情けない姿を見られた上に迷惑をかけた八戒に、三蔵は疲労感の滲む声でそれだけ言うのがやっとだった。

「気にしないで下さい。お水、持ってきますね」

八戒は弱く微笑むと、手にしていたタオルを三蔵に差し出した。
気になる汗を拭えるように手渡されたそれは、やはり湿っていて、三蔵の中で何とも言えない感情が押し寄せる。

「っ⁈…待って‼」

八戒が立ち上がろうとした時、三蔵がその手を反射的に掴んだ。
グイッと引き寄せられ、元の場所に尻もちをつく八戒。

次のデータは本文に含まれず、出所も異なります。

Organism: Manihot esculenta
Source: MapMan bin assignment (MapMan store resource 540)

Curvature-inducing protein (16):
- LOC110600312 (reticulon-like protein B3)
- LOC110600475 (reticulon-like protein B14)
- LOC110600880 (reticulon-like protein B8)
- LOC110608747 (reticulon-like protein B5)
- LOC110609107 (reticulon-like protein B1)
- LOC110609507 (reticulon-like protein B8)
- LOC110615043 (reticulon-like protein B5)
- LOC110616134 (reticulon-like protein B5)
- LOC110616272 (reticulon-like protein B9)
- LOC110618095 (reticulon-like protein B14)
- LOC110620099 (reticulon-like protein B12)
- LOC110623774 (reticulon-like protein B12)
- LOC110625019 (reticulon-like protein B11)
- LOC110625154 (reticulon-like protein B16)
- LOC110630494 (reticulon-like protein B13)
- manes.s027100

Tubulae formation factor (3):
- LOC110613394 (protein ROOT HAIR DEFECTIVE 3)
- manes.16g053800
- LOC110625544 (protein ROOT HAIR DEFECTIVE 3 homolog 1)

Regulatory E3 ubiquitin protein ligase (3):
LOC110603786, LOC110618758, LOC110625736

Body formation factor (3):
LOC110612287, LOC110617443, manes.14g012000

MapMan bin: Cell division > cytokinesis > endoplasmic reticulum (ER) reorganisation
Identifier: 13.4.5
Parent terms: is a Cell division > cytokinesis
Child terms with annotated genes: Cell division > cytokinesis > endoplasmic reticulum (ER) reorganisation > ER-tubule curvature-inducing protein (Reticulon) (16); Cell division > cytokinesis > endoplasmic reticulum (ER) reorganisation > ER tubulae formation factor (RHD3/RL) (3); Cell division > cytokinesis > endoplasmic reticulum (ER) reorganisation > regulatory E3 ubiquitin protein ligase (LUNAPARK) (3); Cell division > cytokinesis > endoplasmic reticulum (ER) reorganisation > ER body formation factor (NAIP) (3)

その肩に、三蔵の腕が回される。

「少し…このままでいさせて」

三蔵は八戒の肩に顔を埋めて、震える声で言った。
八戒は何も言わず、金糸の美しい髪を梳かすような手つきで三蔵の頭を優しく撫でた。

「貴方が寝付くまで、側に居ますよ。僕も、悪夢を見る事があるので。辛い気持ち、分かりますから」
「…あんたが、どことなくお師匠様に似てるからかな。こうしてると、安心する」

八戒の温もりが心地よく、三蔵は抱きしめる腕を強めた。
昼間はあれだけ強がっていても、心はまだ幼い少年で、こんなにも繊細だ。
昼間、『誰かに似てるとか言われない?』と言ってた誰かとは、先代の事だったのだろう。
だが今まで似てると三蔵に言われた事がなかった八戒は、半信半疑な気持ちと新たな事実の興味を持った。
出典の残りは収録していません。